For her too, Bullet guessed, living with the old man this way. Except, to watch her work over her vegetable garden, or climb down into Johnny’s boat and get the tiller in her hand, he knew she liked it. Whatever the old man did, there was something about her, something proud and bold and brave and strong—the old man couldn’t break her, couldn’t drive her off. Not if he lived to be a hundred.
The sky grew dark, gray colored with purple, and a few dim stars appeared. The wind blew around him. It was just like the old man to tell him to get his hair cut without giving him a buck for the barber. Do it my way and pay for it with your money. Money Bullet had earned for himself, working for Patrice.
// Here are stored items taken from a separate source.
# Cardiolipin Biosynthesis CL(8:0/10:0/i-13:0/15:0) (SMP0228370)

Organism: Homo sapiens
Category: Metabolite Pathway / Metabolic

## Summary
Cardiolipin (CL) is an important component of the inner mitochondrial membrane where it constitutes about 20% of the total lipid composition. It is essential for the optimal function of numerous enzymes that are involved in mitochondrial energy metabolism (Wikipedia). Cardiolipin biosynthesis occurs mainly in the mitochondria, but there also exists an alternative synthesis route for CDP-diacylglycerol that takes place in the endoplasmic reticulum. This second route may supplement this pathway. All membrane-localized enzymes are coloured dark green in the image. First, dihydroxyacetone phosphate (or glycerone phosphate) from glycolysis is used by the cytosolic enzyme glycerol-3-phosphate dehydrogenase [NAD(+)] to synthesize sn-glycerol 3-phosphate. Second, the mitochondrial outer membrane enzyme glycerol-3-phosphate acyltransferase esterifies an acyl-group to the sn-1 position of sn-glycerol 3-phosphate to form 1-acyl-sn-glycerol 3-phosphate (lysophosphatidic acid or LPA). Third, the enzyme 1-acyl-sn-glycerol-3-phosphate acyltransferase converts LPA into phosphatidic acid (PA or 1,2-diacyl-sn-glycerol 3-phosphate) by esterifying an acyl-group to the sn-2 position of the glycerol backbone. PA is then transferred to the inner mitochondrial membrane to continue cardiolipin synthesis. Fourth, magnesium-dependent phosphatidate cytidylyltransferase catalyzes the conversion of PA into CDP-diacylglycerol. Fifth, CDP-diacylglycerol--glycerol-3-phosphate 3-phosphatidyltransferase synthesizes phosphatidylglycerophosphate (PGP). Sixth, phosphatidylglycerophosphatase and protein-tyrosine phosphatase dephosphorylates PGP to form phosphatidylglycerol (PG). Last, cardiolipin synthase catalyzes the synthesis of cardiolipin by transferring a phosphatidyl group from a second CDP-diacylglycerol to PG. It requires a divalent metal cation cofactor.

## Reactions among these elements
1. Dihydroxyacetone phosphate + NADH => Glycerol 3-phosphate + NAD; catalysed by Glycerol-3-phosphate dehydrogenase [NAD(+)], cytoplasmic (GPD1)
2. Octanoyl-CoA + Glycerol 3-phosphate => Coenzyme A + LysoPA(8:0/0:0); catalysed by Glycerol-3-phosphate acyltransferase (GPAM)

## Proteins
Glycerol-3-phosphate dehydrogenase [NAD(+)], cytoplasmic (GPD1, P21695); 1-Acyl-sn-glycerol-3-phosphate acyltransferase epsilon (AGPAT5, Q9NUQ2); Phosphatidate cytidylyltransferase 2 (CDS2, O95674); CDP-diacylglycerol--glycerol-3-phosphate 3-phosphatidyltransferase, mitochondrial (PGS1, Q32NB8); Phosphatidylglycerophosphatase and protein-tyrosine phosphatase 1 (PTPMT1, Q8WUK0); Cardiolipin synthase (CRLS1, Q9UJA2); Glycerol-3-phosphate acyltransferase

## Genes in the diagram
GPAM

## Metabolites
Coenzyme A; Cytidine monophosphate; Cytidine triphosphate; Decanoyl-CoA; Dihydroxyacetone phosphate; Glycerol 3-phosphate; Hydrogen Ion; LysoPA(8:0/0:0); NAD; NADH; Octanoyl-CoA; PA(8:0/10:0); PG(16:0/16:0); Phosphate; Pyrophosphate; Water

## References
PMID 16678169, PMID 21173190, PMID 22409430, PMID 16460752, PMID 24549054, PMID 7772607, PMID 14702039, PMID 17974005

Work he’d gotten for himself by going down to the docks early, hanging around, asking if anyone needed an extra hand for the day, doing day work until he met up with Patrice and had a steady job. Hauling crabs all summer. Hauling oysters on winter weekends. Sure, he had the money, he had six hundred and fourteen dollars saved up, and by the end of this fall he’d have enough money to buy himself the sixteen-gauge Smith and Wesson he’d had his eye on for two years. He’d held that gun just once, the only time he’d seen it, at the store in Salisbury. The stock fit into his shoulder like one of his own bones, the triggers moved like a hot knife through cold butter, the balance of the thing made his own twenty-two feel like a Tinker-toy, like the junk it was. He knew what he was saving his money for and it wasn’t for haircuts.